Volkscultuur. volkskunde
Een lezingencyclus 1985/86 aan de Katholieke Universiteit Nijmegen werd in een SUN-editie 1986 Religieuze Volkscultuur. De spanning tussen de voorgeschreven orde en de geleefde praktijk, Red. G. Rooijakkers en Th. Van der Zee. Zes auteurs benaderen dit onderwerp vanaf de vroege middeleeuwen (M. De Jong) tot de nieuwste tijd (J. Art) terwijl het geheel besluit met een Literatuurwijzer samengesteld door W. Frijhoff (blz. 142-171). Deze wijzer telt 443 titels, de nrs. 284-330 uitsluitend aan de Nederlanden gewijd, duidelijk een onontbeerlijke informatiebron voor wie met volkskunde bezig is. Heel bijzonder is ook de manier waarop Frijhoff de voorzichtige oplettendheid der Angelsaksen (P. Burke, St. Clark, K. Thomas...) afweegt tegenover het steekspel der theorieën in de Latijnse wereld (A. Gramsci, C. Ginzburg, J. Delumeau, M. Vovelle, Ph. Aries, R. Muchembled en vóór allen J. Le Goff). Over de Nederlanden wordt gezegd dat het ontbreken van studies over de relatie tussen protestantisme en religieuze volkscultuur een voelbare lacune is.
Wat boeit nu meteen de ook niet gespecialiseerde lezer in het geheel der referaten?

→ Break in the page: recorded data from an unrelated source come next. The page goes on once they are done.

Organism: Homo sapiens
Source: Harmonizome dataset HMDB Metabolites of Enzymes
Set type: metabolite
Association: protein-metabolite associations by manual literature curation
Measurement: association by literature curation

Genes (34):
- P4HB (prolyl 4-hydroxylase subunit beta)
- CPT1B (carnitine palmitoyltransferase 1B)
- CPT2 (carnitine palmitoyltransferase 2)
- MOGAT1 (monoacylglycerol O-acyltransferase 1)
- CES1 (carboxylesterase 1)
- PNLIP (pancreatic lipase)
- CETP (cholesteryl ester transfer protein)
- MOGAT3 (monoacylglycerol O-acyltransferase 3)
- CEL (carboxyl ester lipase)
- PLB1 (phospholipase B1)
- MOGAT2 (monoacylglycerol O-acyltransferase 2)
- LIPE (lipase E, hormone sensitive type)
- LIPG (lipase G, endothelial type)
- DGAT1 (diacylglycerol O-acyltransferase 1)
- APOA5 (apolipoprotein A5)
- CPT1A (carnitine palmitoyltransferase 1A)
- LIPF (lipase F, gastric type)
- APOA1 (apolipoprotein A1)
- APOB (apolipoprotein B)
- APOC3 (apolipoprotein C3)
- APOA4 (apolipoprotein A4)
- MTTP (microsomal triglyceride transfer protein)
- PNPLA3 (patatin like domain 3, 1-acylglycerol-3-phosphate O-acyltransferase)
- LPL (lipoprotein lipase)
- LIPC (lipase C, hepatic type)
- CD36 (CD36 molecule (CD36 blood group))
- SLC27A1 (solute carrier family 27 member 1)
- MGLL (monoglyceride lipase)
- PNLIPRP1 (pancreatic lipase related protein 1)
- PNPLA4 (patatin like domain 4, phospholipase and triacylglycerol lipase)
- PNLIPRP2 (pancreatic lipase related protein 2 (gene/pseudogene))
- APOE (apolipoprotein E)
- LIPA (lipase A, lysosomal acid type)
- DGAT2 (diacylglycerol O-acyltransferase 2)

Gene list: TG(20:1(11Z)/15:0/20:5(5Z,8Z,11Z,14Z,17Z))
Link: http://www.hmdb.ca/metabolites/HMDB50334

Opvallend is de nadruk waarbij vertrokken wordt bij J. Le Goff, met name bij zijn Culture cléricale et Traditions folkloriques au Moyen Age (1970) en J.C. Schmitt, Religion populaire et culture folklorique (1976), meteen de titel van het gehele boek. Volkscultuur, wordt daar gesteld, is duidelijk onderscheiden van stedelijke cultuur (Gemeinschaft tegenover Gesellschaft), was er origineel een tegencultuur van, zich bewegend in een zeer nabije wereld d.i. zich elke dag zuiverend van theorie die niet in de praktijk bleek te bestaan.
Vanaf de 13de eeuw verwerd deze volkscultuur tot een subcultuur, een culture folklorique, niet in het bezit van het ‘schrift’, wat de culture cléricale naar zich toehaalde in samenwerking met de religieuze, de institutionele en de economische macht (kerk, staat en burgerij).
In de late middeleeuwen maakten zowel geletterde leken in overheidsdienst als universitair geschoolde geestelijken deel uit van deze geleerde cultuur. Dit betekent meteen dat wat aan teksten overbleef uit deze ‘schriftloze’ volkscultuur geproduceerd werd door geestelijken, waardoor duidelijk een clericale visie achter de realiteit van de culture folklorique werd overgedragen, ook wanneer mekaar wederzijds beinvloedende componenten aanwijsbaar zijn.
Het begrip ‘cultuur’ is duidelijk even problematisch als het begrip ‘volk’ zelf. A. Th. van Deursen noemt in deze bundel de volkscultuur in de 16de-17de eeuw plattelandscultuur of boerencultuur. Het boeiende is dat zoiets b. vb. in het Brugse Vrije met Zevecoteus, Modius, Giselinus en Van Mander, in het Veurense met Fevijn, De Baenst, Clichthove, de Meyere hoegenaamd niet verdedigbaar is, net als de stadsklerk te Brugge Eduard de Dene die WEL in het Nederlands schrijft onmogelijk in de geleerdencultuur kan worden gesitueerd en duidelijk een stadscultuur produceerde.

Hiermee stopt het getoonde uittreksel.